- Assigned task
Look below for the line holding "(1) L-Glutamyl-tRNA(Glu) =>" and the line holding "(3) 5-Aminolevulinate =>". Transcribe exactly those lines and all lines between them, nothing more.

- Dataset records
+ + + + +
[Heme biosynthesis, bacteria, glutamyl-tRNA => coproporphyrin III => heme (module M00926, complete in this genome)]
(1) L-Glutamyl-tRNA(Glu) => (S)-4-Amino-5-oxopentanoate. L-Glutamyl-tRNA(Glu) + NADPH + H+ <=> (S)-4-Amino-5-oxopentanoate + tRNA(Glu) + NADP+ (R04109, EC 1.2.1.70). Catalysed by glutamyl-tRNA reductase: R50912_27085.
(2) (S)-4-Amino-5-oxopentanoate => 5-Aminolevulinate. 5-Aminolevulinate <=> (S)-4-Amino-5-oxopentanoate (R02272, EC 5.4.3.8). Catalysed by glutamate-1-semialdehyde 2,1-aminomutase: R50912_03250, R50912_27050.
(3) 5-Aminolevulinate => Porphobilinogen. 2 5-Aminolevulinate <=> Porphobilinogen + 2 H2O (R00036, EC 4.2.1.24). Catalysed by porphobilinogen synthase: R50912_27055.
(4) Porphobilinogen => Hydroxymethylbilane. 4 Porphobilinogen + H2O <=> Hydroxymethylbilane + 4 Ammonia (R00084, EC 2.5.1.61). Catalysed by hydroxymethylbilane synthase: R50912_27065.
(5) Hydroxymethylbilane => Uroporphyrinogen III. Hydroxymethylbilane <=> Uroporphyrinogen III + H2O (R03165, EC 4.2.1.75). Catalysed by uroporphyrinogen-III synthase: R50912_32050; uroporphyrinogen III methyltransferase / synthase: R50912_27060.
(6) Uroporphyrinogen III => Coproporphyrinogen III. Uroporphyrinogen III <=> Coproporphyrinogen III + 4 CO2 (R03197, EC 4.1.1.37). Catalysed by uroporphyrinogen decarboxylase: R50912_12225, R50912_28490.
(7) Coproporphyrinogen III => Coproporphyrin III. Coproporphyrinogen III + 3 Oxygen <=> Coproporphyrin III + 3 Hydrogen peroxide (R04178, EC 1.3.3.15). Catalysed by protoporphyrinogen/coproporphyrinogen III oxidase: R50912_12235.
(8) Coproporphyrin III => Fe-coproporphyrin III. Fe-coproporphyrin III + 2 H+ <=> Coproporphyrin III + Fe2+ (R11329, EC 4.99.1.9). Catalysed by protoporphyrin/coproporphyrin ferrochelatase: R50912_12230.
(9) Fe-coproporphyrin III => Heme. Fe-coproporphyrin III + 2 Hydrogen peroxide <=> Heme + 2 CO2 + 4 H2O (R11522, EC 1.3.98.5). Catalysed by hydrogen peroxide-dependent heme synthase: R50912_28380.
+ + + + +
- Written answer
(1) L-Glutamyl-tRNA(Glu) => (S)-4-Amino-5-oxopentanoate. L-Glutamyl-tRNA(Glu) + NADPH + H+ <=> (S)-4-Amino-5-oxopentanoate + tRNA(Glu) + NADP+ (R04109, EC 1.2.1.70). Catalysed by glutamyl-tRNA reductase: R50912_27085.
(2) (S)-4-Amino-5-oxopentanoate => 5-Aminolevulinate. 5-Aminolevulinate <=> (S)-4-Amino-5-oxopentanoate (R02272, EC 5.4.3.8). Catalysed by glutamate-1-semialdehyde 2,1-aminomutase: R50912_03250, R50912_27050.
(3) 5-Aminolevulinate => Porphobilinogen. 2 5-Aminolevulinate <=> Porphobilinogen + 2 H2O (R00036, EC 4.2.1.24). Catalysed by porphobilinogen synthase: R50912_27055.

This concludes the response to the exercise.